Tyrosine, Tryptophan, and Phenylalanine Metabolism in Limosilactobacillus reuteri
Subsystem of Lreu_SD2112 (Lactobacillus_reuteri_MM41A_GEM), a genome-scale metabolic model of Limosilactobacillus reuteri. It holds 16 reactions and 23 genes.
The model file names no subsystems; reactions are grouped by the subsystem or pathway that their identifiers have in BiGG, VMH, KEGG or MetaCyc.

1. 3-deoxy-D-arabino-heptulosonate 7-phosphate synthetase (DDPA), EC 2.5.1.54
   D-Erythrose 4-phosphate + H2O + Phosphoenolpyruvate => 2-Dehydro-3-deoxy-D-arabino-heptonate 7-phosphate + Phosphate  (cytosol)
   Genes: LLMG_RS00665_missing or LLMG_RS06200_missing

2. 3-dehydroquinate synthase (DHQS), EC 4.2.3.4
   2-Dehydro-3-deoxy-D-arabino-heptonate 7-phosphate => 3-Dehydroquinate + Phosphate  (cytosol)
   Genes: LLMG_RS09700_missing

3. 3-dehydroquinate dehydratase, irreversible (DHQTi), EC 4.2.1.10
   3-Dehydroquinate <=> 3-Dehydroshikimate + H2O  (cytosol)
   Genes: LLMG_RS04035_missing

4. Shikimate dehydrogenase (SHK3Dr), EC 1.1.1.25, 1.1.1.282
   3-Dehydroshikimate + H+ + NADPH <=> NADP+ + Shikimate  (cytosol)
   Genes: LLMG_RS09705_missing

5. Shikimate kinase (SHKK), EC 2.7.1.71
   ATP + Shikimate => ADP + H+ + Shikimate 5-phosphate  (cytosol)
   Genes: LLMG_RS09635_missing

6. 3-phosphoshikimate 1-carboxyvinyltransferase (PSCVT), EC 2.5.1.19
   Phosphoenolpyruvate + Shikimate 5-phosphate <=> 5-O-(1-Carboxyvinyl)-3-phosphoshikimate + Phosphate  (cytosol)
   Genes: LLMG_RS09640_missing

7. Chorismate synthase (CHORS), EC 4.2.3.5
   5-O-(1-Carboxyvinyl)-3-phosphoshikimate => Chorismate + Phosphate  (cytosol)
   Genes: LLMG_RS09680_missing

8. Anthranilate synthase (ANS), EC 4.1.3.27
   Chorismate + L-Glutamine => Anthranilate + L-Glutamate + H+ + Pyruvate  (cytosol)
   Genes: LLMG_RS05235_missing and LLMG_RS05240_missing

9. Anthranilate phosphoribosyltransferase (ANPRT), EC 2.4.2.18
   Anthranilate + 5-Phospho-alpha-D-ribose 1-diphosphate => Diphosphate + N-(5-Phospho-D-ribosyl)anthranilate  (cytosol)
   Genes: LLMG_RS05245_missing

10. Phosphoribosylanthranilate isomerase (irreversible) (PRAIi), EC 5.3.1.24
   N-(5-Phospho-D-ribosyl)anthranilate <=> 1-(2-Carboxyphenylamino)-1-deoxy-D-ribulose 5-phosphate  (cytosol)
   Genes: LLMG_RS05270_missing

11. Indole-3-glycerol-phosphate synthase (IGPS), EC 4.1.1.48
   1-(2-Carboxyphenylamino)-1-deoxy-D-ribulose 5-phosphate + H+ => C'-(3-Indolyl)-glycerol 3-phosphate + CO2 + H2O  (cytosol)
   Genes: LLMG_RS05265_missing

12. Tryptophan synthase (indoleglycerol phosphate) (TRPS1), EC 4.2.1.20
   C'-(3-Indolyl)-glycerol 3-phosphate + L-Serine => Glyceraldehyde 3-phosphate + H2O + L-Tryptophan  (cytosol)
   Genes: LLMG_RS05280_missing and LLMG_RS05285_missing

13. Phenylalanine transaminase (PHETA1), EC 2.6.1.1, 2.6.1.42, 2.6.1.5, 2.6.1.57, 2.6.1.58, 2.6.1.9
   2-Oxoglutarate + L-Phenylalanine <=> L-Glutamate + Phenylpyruvate  (cytosol)
   Genes: ((LLMG_RS06585_missing or (HMPREF0538_RS05820 or LLMG_RS10105_missing)) or (HMPREF0538_RS05820 or lp_2684_missing or lp_1739_missing)) or HMPREF0538_RS07680

14. Tyrosine transaminase (TYRTA), EC 2.6.1.1, 2.6.1.5, 2.6.1.57, 2.6.1.9
   2-Oxoglutarate + L-Tyrosine <=> 3-(4-Hydroxyphenyl)pyruvate + L-Glutamate  (cytosol)
   Genes: ((LLMG_RS06585_missing or (HMPREF0538_RS05820 or LLMG_RS10105_missing)) or (HMPREF0538_RS05820 or lp_2684_missing or lp_1739_missing)) or HMPREF0538_RS07680

15. Chorismate mutase (CHORM), EC 5.4.99.5
   Chorismate => Prephenate  (cytosol)
   Genes: LLMG_RS12465_missing

16. Prephenate dehydrogenase (PPND), EC 1.3.1.12
   NAD+ + Prephenate => 3-(4-Hydroxyphenyl)pyruvate + CO2 + NADH  (cytosol)
   Genes: LLMG_RS09645_missing

Genes: LLMG_RS05245_missing, LLMG_RS05235_missing, LLMG_RS05240_missing, LLMG_RS12465_missing, LLMG_RS09680_missing, LLMG_RS00665_missing, LLMG_RS06200_missing, LLMG_RS09700_missing, LLMG_RS04035_missing, LLMG_RS05265_missing, LLMG_RS06585_missing, HMPREF0538_RS05820, LLMG_RS10105_missing, lp_2684_missing, lp_1739_missing, HMPREF0538_RS07680, LLMG_RS09645_missing, LLMG_RS05270_missing, LLMG_RS09640_missing, LLMG_RS09705_missing, LLMG_RS09635_missing, LLMG_RS05280_missing, LLMG_RS05285_missing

________________________

TASK REQUIREMENTS — What you give back should be only the lines of the records above, starting at the line with "7. Chorismate synthase (CHORS), EC 4.2.3.5" and ending at the line with "10. Phosphoribosylanthranilate isomerase", restated word for word.

REPLY TO THE EXERCISE —
7. Chorismate synthase (CHORS), EC 4.2.3.5
   5-O-(1-Carboxyvinyl)-3-phosphoshikimate => Chorismate + Phosphate  (cytosol)
   Genes: LLMG_RS09680_missing

8. Anthranilate synthase (ANS), EC 4.1.3.27
   Chorismate + L-Glutamine => Anthranilate + L-Glutamate + H+ + Pyruvate  (cytosol)
   Genes: LLMG_RS05235_missing and LLMG_RS05240_missing

9. Anthranilate phosphoribosyltransferase (ANPRT), EC 2.4.2.18
   Anthranilate + 5-Phospho-alpha-D-ribose 1-diphosphate => Diphosphate + N-(5-Phospho-D-ribosyl)anthranilate  (cytosol)
   Genes: LLMG_RS05245_missing

10. Phosphoribosylanthranilate isomerase (irreversible) (PRAIi), EC 5.3.1.24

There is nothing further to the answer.